En semanas recientes, un caso de acoso digital ha generado gran atención pública. Una joven de 17 años, tras rechazar a un joven con quien tuvo algunos encuentros, comenzó a ser objeto de ataques mediante deepfakes. El agresor, molesto por la negativa, creó perfiles falsos en redes sociales y difundió información falsa sobre ella, incluyendo anuncios de prostitución y afirmaciones no verídicas sobre su vida sexual. Aunque acudió a la policía, su situación no recibió la atención necesaria, evidenciando la carencia de protocolos y protección para víctimas de estas nuevas modalidades de violencia.

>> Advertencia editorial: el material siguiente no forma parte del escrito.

# De Novo Triacylglycerol Biosynthesis TG(22:2(13Z,16Z)/22:5(7Z,10Z,13Z,16Z,19Z)/22:4(7Z,10Z,13Z,16Z)) (PW139944)

Organism: Mus musculus
Category: Metabolic
Propagated by homology from PW026077

## Description
A triglyceride (TG, triacylglycerol, TAG, or triacylglyceride) is an ester derived from glycerol and three fatty acids. Triglycerides are the main constituents of body fat in humans and other animals, as well as vegetable fat. They are also present in the blood to enable the bidirectional transference of adipose fat and blood glucose from the liver, and are a major component of human skin oils. (Wikipedia) De novo biosynthesis of triglycerides is also known as the phosphatidic acid pathway, and it is mainly associated with the liver and adipose tissue. All membrane-localized enzymes are coloured dark green in the image. First, dihydroxyacetone phosphate (or glycerone phosphate) from glycolysis is used by the cytosolic enzyme glycerol-3-phosphate dehydrogenase [NAD(+)] to synthesize sn-glycerol 3-phosphate. Second, the mitochondrial outer membrane enzyme glycerol-3-phosphate acyltransferase esterifies an acyl-group to the sn-1 position of sn-glycerol 3-phosphate to form 1-acyl-sn-glycerol 3-phosphate (lysophosphatidic acid or LPA). The next three steps are localized to the endoplasmic reticulum membrane. The enzyme 1-acyl-sn-glycerol-3-phosphate acyltransferase converts LPA into phosphatidic acid (1,2-diacyl-sn-glycerol 3-phosphate) by esterifying an acyl-group to the sn-2 position of the glycerol backbone. Next, magnesium-dependent phosphatidate phosphatase catalyzes the conversion of phosphatidic acid into diacylglycerol. Last, the enzyme diacylglycerol O-acyltransferase synthesizes triacylglycerol from diacylglycerol and a fatty acyl-CoA.

## Reactions among these elements
1. Dihydroxyacetone phosphate + NADH => Glycerol 3-phosphate + NAD; enzyme: Glycerol-3-phosphate dehydrogenase [NAD(+)], cytoplasmic (Gpd1)
2. Docosadienoyl-CoA + Glycerol 3-phosphate => Coenzyme A + LysoPA(22:2(13Z,16Z)/0:0); enzyme: Glycerol-3-phosphate acyltransferase (Gpam)
3. LysoPA(22:2(13Z,16Z)/0:0) + Clupanodonoyl-CoA => Coenzyme A + PA(22:2(13Z,16Z)/22:5(7Z,10Z,13Z,16Z,19Z)); enzyme: 1-Acyl-sn-glycerol-3-phosphate acyltransferase (Agpat2)
4. PA(22:2(13Z,16Z)/22:5(7Z,10Z,13Z,16Z,19Z)) + Water => DG(22:2(13Z,16Z)/22:5(7Z,10Z,13Z,16Z,19Z)/0:0) + Phosphate; enzyme: Phosphatidate phosphatase (Lpin1)
5. DG(22:2(13Z,16Z)/22:5(7Z,10Z,13Z,16Z,19Z)/0:0) + Adrenoyl-CoA => TG(22:2(13Z,16Z)/22:5(7Z,10Z,13Z,16Z,19Z)/22:4(7Z,10Z,13Z,16Z)) + Coenzyme A; enzyme: Diacylglycerol O-acyltransferase

## Proteins
Glycerol-3-phosphate dehydrogenase [NAD(+)], cytoplasmic (Gpd1, P13707); Glycerol-3-phosphate dehydrogenase [NAD(+)], cytoplasmic (Gpd1, Q5DTS5); Glycerol-3-phosphate acyltransferase; 1-acyl-sn-glycerol-3-phosphate acyltransferase

## Genes in the diagram
Gpam, Agpat1, Lpin1, Dgat1

## Metabolites
Adrenoyl-CoA; Clupanodonoyl-CoA; Coenzyme A; DG(22:2(13Z,16Z)/22:5(7Z,10Z,13Z,16Z,19Z)/0:0); Dihydroxyacetone phosphate; Docosadienoyl-CoA; Glycerol 3-phosphate; Hydrogen Ion; LysoPA(22:2(13Z,16Z)/0:0); NAD; NADH; PA(22:2(13Z,16Z)/22:5(7Z,10Z,13Z,16Z,19Z)); Phosphate; TG(22:2(13Z,16Z)/22:5(7Z,10Z,13Z,16Z,19Z)/22:4(7Z,10Z,13Z,16Z)); Water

Este episodio refleja la creciente preocupación por el uso inapropiado de la inteligencia artificial en la creación de deepfakes, vídeos manipulados que simulan acciones o declaraciones inexistentes. La circulación de estos materiales puede acarrear graves consecuencias, principalmente para las mujeres, que constituyen el grupo más afectado. Un estudio reciente revela que el 99% de los deepfakes de contenido pornográfico están dirigidos a mujeres.

Ante esta situación, el Gobierno ha impulsado medidas, entre ellas la aprobación de un anteproyecto de ley que incorpora los deepfakes en el ámbito de los delitos contra el honor. Esta normativa busca enfrentar y castigar la presencia creciente de estos contenidos en redes sociales, reconociendo su efecto dañino sobre la reputación, especialmente femenina.

Pese a ello, la aplicación de esta ley conlleva ciertas dificultades. Muchos deepfakes se producen con fines perjudiciales, aunque existen excepciones legales para contenidos artísticos, satíricos o de ficción. No obstante, la frontera entre un uso legítimo y uno abusivo resulta compleja, lo que puede dificultar la puesta en práctica efectiva de la normativa.

El caso de la joven afectada no es único. Existen múltiples testimonios que describen el impacto psicológico provocado por estos ataques. Varias víctimas, como otra joven que también sufrió acoso digital, han señalado que esta situación afectó significativamente su bienestar mental. En casos extremos, algunas han considerado opciones desesperadas, como el suicidio.

Recientemente se destapó también un incidente que involucró a 15 menores que manipularon imágenes de compañeras en un centro escolar, evidenciando cómo el acoso escolar y la violencia digital se combinan con la explotación sexual y la pornografía infantil. Esto demuestra que el problema no se limita a adultos, sino que es cada vez más habitual entre jóvenes.

Además, la regulación de los deepfakes enfrenta otro reto: la responsabilidad de las plataformas digitales. Las compañías que gestionan redes sociales a menudo se aprovechan de la viralidad de estos contenidos, sin importar el perjuicio generado. Los datos indican que, por lo general, los propietarios de estas plataformas obtienen mayores beneficios conforme el contenido se vuelve más polémico y viral.

Desde la Asociación STOP Violencia de Género Digital resaltan la urgencia de aumentar las sanciones para quienes cometen delitos vinculados a deepfakes, subrayando que los daños ocasionados son difíciles de medir. La difusión masiva de este tipo de contenido puede destruir la reputación de una persona en segundos, y su impacto en la salud mental de las víctimas puede ser irreversible.